The strength of the present study is that the aORs for LBW and SGA infants provide clear information for perinatal counselling. Owing to the large study population of > 80,000 participants, our results should be considered reliable. Because pregnant women have more sleep problems, affected by gestational age and hormonal changes [24], than their non-pregnant counterparts, the association between MSD and fetal and neonatal health may be a great concern for pregnant women. There is no consensus on the appropriate MSD required to prevent adverse obstetric outcomes. Therefore, the present study would be helpful in suggesting the appropriate MSD required to prevent the incidence of LBW and SGA infants. Furthermore, because the JECS is a prospective cohort study, elucidation of long-term childhood outcomes based on MSD and neonatal birth weight in the future would strengthen the conclusions of this study.

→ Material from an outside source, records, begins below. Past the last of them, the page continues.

Arginine and proline metabolism in Methanosarcina acetivorans
Subsystem of all_models_refined (auz107/DS_Lab), a genome-scale metabolic model of Methanosarcina acetivorans. It holds 21 reactions.
The model file names no subsystems; reactions are grouped by the subsystem or pathway that their identifiers have in BiGG, VMH, KEGG or MetaCyc.

1. acetylornithine transaminase (ACOTA), EC 2.6.1.11
   2-Oxoglutarate + N2-Acetyl-L-ornithine <-> glu-L + N-Acetyl-L-glutamate 5-semialdehyde  (cytosol)

2. N-acetyl-g-glutamyl-phosphate reductase (AGPR), EC 1.2.1.38
   Phosphate + NADP+ + N-Acetyl-L-glutamate 5-semialdehyde <-> H+ + NADPH + N-Acetyl-L-glutamyl 5-phosphate  (cytosol)

3. N-acetylglutamate synthase (ACGS), EC 2.3.1.1
   glu-L + Acetyl-CoA -> H+ + N-Acetyl-L-glutamate + CoA  (cytosol)

4. acetylglutamate kinase (ACGK), EC 2.7.2.8
   ATP C10H12N5O13P3 + N-Acetyl-L-glutamate -> ADP C10H12N5O10P2 + N-Acetyl-L-glutamyl 5-phosphate  (cytosol)

5. glutamate 5-kinase (GLU5K), EC 2.7.2.11
   glu-L + ATP C10H12N5O13P3 -> ADP C10H12N5O10P2 + L-Glutamate 5-phosphate  (cytosol)

6. glutamate-5-semialdehyde dehydrogenase (G5SD2), EC 1.2.1.41
   H+ + L-Glutamate 5-phosphate + NADH -> Phosphate + NAD+ + L-Glutamate 5-semialdehyde  (cytosol)

7. N-succinyl-L-glutamate amidohydrolase (R00411)
   H2O + N-Succinyl-L-glutamate <-> glu-L + Succinate  (cytosol)

8. ornithine cyclodeaminase (ORNCD), EC 4.3.1.12
   Ornithine -> Ammonium + pro-L  (cytosol)

9. Ornithine Decarboxylase (ORNDC), EC 4.1.1.17
   H+ + Ornithine -> CO2 + Putrescine  (cytosol)

10. pyrroline-5-carboxylate reductase (P5CRx), EC 1.5.1.2, 1.5.99.8
   2 H+ + NADH + 1-Pyrroline-5-carboxylate -> NAD+ + pro-L  (cytosol)

11. 5-Aminopentanoate lipoate oxidoreductase cyclizing (R02825)
   5-Aminopentanoate + Lipoate <-> D-Proline + Dihydrolipoate  (cytosol)

12. 4-aminobutyrate transaminase (ABTA), EC 2.6.1.19
   2-Oxoglutarate + 4-Aminobutanoate -> glu-L + Succinic semialdehyde  (cytosol)

13. succinate-semialdehyde dehydrogenase NAD (SSALx), EC 1.2.1.16, 1.2.1.24
   H2O + NAD+ + Succinic semialdehyde -> 2 H+ + NADH + Succinate  (cytosol)

14. succinate-semialdehyde dehydrogenase NADP (SSALy), EC 1.2.1.16, 1.2.1.79
   NADP+ + H2O + Succinic semialdehyde -> 2 H+ + NADPH + Succinate  (cytosol)

15. carbamoyl-phosphate synthase glutamine-hydrolysing (CBPS), EC 6.3.5.5
   2 ATP C10H12N5O13P3 + H2O + gln-L + Bicarbonate -> 2 H+ + Phosphate + glu-L + Carbamoyl phosphate + 2 ADP C10H12N5O10P2  (cytosol)

16. ornithine carbamoyltransferase (OCBT), EC 2.1.3.3
   Carbamoyl phosphate + Ornithine <-> H+ + Phosphate + citr-L  (cytosol)

17. argininosuccinate synthase (ARGSS), EC 6.3.4.5
   asp-L + ATP C10H12N5O13P3 + citr-L -> AMP C10H12N5O7P + H+ + Diphosphate + N(omega)-(L-Arginino)succinate  (cytosol)

18. argininosuccinate lyase (ARGSL), EC 4.3.2.1
   N(omega)-(L-Arginino)succinate <-> Fumarate + arg-L  (cytosol)

19. arginine decarboxylase (ARGDC), EC 4.1.1.19
   H+ + arg-L -> CO2 + Agmatine  (cytosol)

20. agmatinase (AGMT), EC 3.5.3.11
   H2O + Agmatine -> Putrescine + Urea CH4N2O  (cytosol)

21. 5-methylthioadenosine phosphorylase (MTAP), EC 2.4.2.28
   Phosphate + 5-Methylthioadenosine -> Adenine + 5-Methylthio-5-deoxy-D-ribose 1-phosphate  (cytosol)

The present study has some limitations. First, MSD in the present study was based on self-reported questionnaire data, which might have resulted in an inaccurate calculation of actual MSD. Nevertheless, several studies have shown a moderate correlation between self-reported and objectively-evaluated sleep duration measurements [52, 53]. Moreover, MSD is a volatile index because it varies daily in individuals and may vary with gestational age [24]. Careful interpretation is needed regarding these instabilities of MSD. Further study with polysomnography and unified gestational age may address this limitation. Second, we did not account for the quality of sleep by evaluating factors such as time zone, division, sleep location, and next to whom the participants are sleeping. Sleeping habits, including night and midday sleep durations, may also affect the infants’ weights. We evaluated the MSD as a simple quantitative measurement of maternal sleep to easily counsel pregnant women. Careful interpretation of the results is needed because the quality of maternal sleep, in addition to MSD, may also affect the obstetric outcomes. Finally, as this was a retrospective observational study, we could not clarify a cause-and-effect relationship. Although there was a significant association between MSD and the incidence of LBW and SGA infants in a certain setting, careful interpretation of the results is needed.

Conclusions

This study revealed that both MSD over 9.0 h and excessive GWG were significantly associated with the decreased incidence of LBW and SGA infants, and that MSD of 9.0–9.9 h was significantly associated with the decreased incidence of LBW and SGA infants in women with appropriate GWG. It is important for care providers to provide the latest data regarding the association between MSD and neonatal birth weight for proper counselling, and to suggest comprehensive modifications in the lifestyles of pregnant women, including sufficient MSD, to prevent the incidence of LBW and SGA infants. The present study may shed some light on the appropriate MSD required to prevent the incidence of LBW and SGA infants.